How to Create Perfect Black Friday Deals

Black Friday is the biggest shopping event of the year in North America, occurring (officially) on the Friday after Thanksgiving.

If you’re an e-commerce company, it’s one of your biggest sales days of the year, if not your top-grossing day.

Below we cover a process to help you create a close-to-perfect Black Friday offer.

1) Create a three-tiered deal structure

Build it based on Black Friday through Cyber Monday’s average order value (AOV) data of the last year:

  • Low value, high frequency.
  • Middle value, some frequency.
  • High value, low frequency.

2) Test the efficiency of different deals

Do so in the run-up to Black Friday. For example, over Labor Day weekend or in early October.

  • Straight amount discounts.
  • Percentage discounts.
  • Gifts with purchase (GWP).

Make the sales event last 24 hours to simulate real holiday urgency. And use email and paid social ads to promote the deals.

3) Send your page with an early access coupon code

Do so in chronological order to different customers a few days before Black Friday:

  • Loyalty members.
  • VIP Customers.
  • Customers who haven’t ordered in the last 21 days (or whatever is logical for your business).

Note that gifts and discounts need to increase at each level.

For instance, for percentage discounts it would be:

  • Spend $100, get 25% off – Low value, high frequency.
  • Spend $150, get 30% off – Median value, some frequency.
  • Spend $300, get 40% off – High value, low frequency.

It also depends on your niche.

If you’re in the luxury segment you probably rarely give discounts as that goes against your brand.

If you’re in the non-luxury clothing industry, providing large discounts will likely matter more.

4) Apply the winning offer sitewide without codes on Black Friday

Send email subscribers and paid visitors to landing pages with pre-built bundles.

Bonus

Really win over your Black Friday shoppers by implementing these four things:

  • Default to free shipping. But if free shipping eats up your margins, set it from the second tier (median value, some frequency).

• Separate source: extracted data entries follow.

TMEM14EP, TMEM165, TMEM17, TMEM170A, TMEM222, TMEM231, TMEM25, TMEM263, TMEM35A, TMEM38B, TMEM63A, TMEM64, TMEM67, TMEM79, TMEM98, TMPRSS12, TMTC2, TMTC4, TMX2, TNC, TNFAIP3, TNFSF10, TNN, TOB1, TOB2,
TOE1, TP53INP1, TP53TG5, TP63, TPM1, TPPP3, TPRN, TRAF1, TREX1, TRIM59, TRIP12, TRMT10A, TRMT13, TRMT5, TRPM6, TRPM8, TRPV6, TRUB1, TSC22D3, TSEN15, TSN, TSNAX, TSPAN15, TSPAN8, TSR1,
TST, TTC29, TTC32, TTF2, TTLL7, TTR, TTYH2, TULP3, TXNDC9, TXNIP, TXNL1, TYMS, TYSND1, UBA6, UBA7, UBXN8, UCP2, UEVLD, UFL1, UGT8, UNG, UPK2, UQCRB, UQCRC2, UQCRH,
UQCRHL, USH1C, USO1, USP12, USP36, USP54, USPL1, VAMP1, VAMP3, VAMP8, VANGL2, VCAM1, VCAN, VCP, VEZF1, VGF, VIM, VPS26A, VRK2, VTI1B, VWF, VXN, WASHC4, WDR1, WDR20,
WDR35, WDR49, WEE1, WIPF1, WLS, WNT4, WSB1, YEATS4, YES1, YIF1A, YWHAZ, ZBBX, ZBTB5, ZC3H6, ZC3HAV1L, ZCCHC12, ZCCHC18, ZCWPW1, ZDHHC11, ZDHHC11B, ZDHHC9, ZFAND5, ZFHX4, ZFP1, ZFP36,
ZFP36L1, ZFP69, ZFYVE16, ZFYVE21, ZMYND10, ZMYND12, ZMYND15, ZNF124, ZNF136, ZNF185, ZNF267, ZNF397, ZNF451, ZNF474, ZNF488, ZNF518A, ZNF536, ZNF608, ZNF623, ZNF670, ZNF711, ZNF830, ZNF878
# negative regulation of antibacterial peptide production

Organism: Macaca mulatta
Source: Gene Ontology annotations
Aspect: biological process
Evidence codes: IEA electronic annotation

Any process that stops, prevents, or reduces the frequency, rate, or extent of antibacterial peptide production.

Genes annotated directly (1):
- SPINK5 (serine peptidase inhibitor Kazal type 5): involved in, IEA

Identifier: GO:0002787
Synonyms: down regulation of antibacterial peptide production; down-regulation of antibacterial peptide production; downregulation of antibacterial peptide production
Parent terms: is a negative regulation of antimicrobial peptide production; is a regulation of antibacterial peptide production; is a negative regulation of defense response to bacterium
Regulates: negatively regulates antibacterial peptide production
Child terms with annotated genes: negative regulation of antibacterial peptide biosynthetic process (1)
# abnormal touch escape response

Organism: Mus musculus
Source: Mouse Genome Informatics, Mammalian Phenotype annotations of single-gene genotypes

anomaly in the ability of an animal to respond to the approach of a human hand by fleeing from it

Genes whose perturbation gives this phenotype (3):
- Gena350: Gena350/Gena350<+>
- Gena151: Gena151/Gena151<+>
- Gena135: Gena135/Gena135<+>

Further genes annotated to more specific terms (1):
- Gena353

Identifier: MP:0012001
Parent terms: is a abnormal sensory capabilities/reflexes/nociception
Child terms with annotated genes: impaired touch escape response (1)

If free shipping is not an option, use GWP at the second range.
  • Downsell “mystery” gifts and upsell “Also bought with” at the cart level.
  • Offer shipping insurance or expedited shipping at the checkout.
  • Offer buy-now-pay-later (e.g., through services like Affirm or the like).

Other pricing strategies

Here are three more of our favorites:

Buy more, save more

This encourages customers to “save” when they make long-term or bulk purchases.

Example: Save % when you buy 3 or more.

Bundle complementary products

You can bundle products by use-case.

Example: If you sell oral hygiene products, you could bundle a toothbrush and a toothpaste.

Trojan horse

Although this technique may sound fancy, it’s been around for a long time. You’re giving a product away that will generate revenue in the future.

Example: Spotify offers a free Google Home Mini if you join their premium membership. The Home Mini includes a speaker and voice commands, making Spotify even easier to use and increasing the likelihood that you will renew your Spotify membership.

And just like that you’re ready to dominate your sales this holiday season.

Also… don’t forget to re-target your cart abandonments to recoup would-be sales.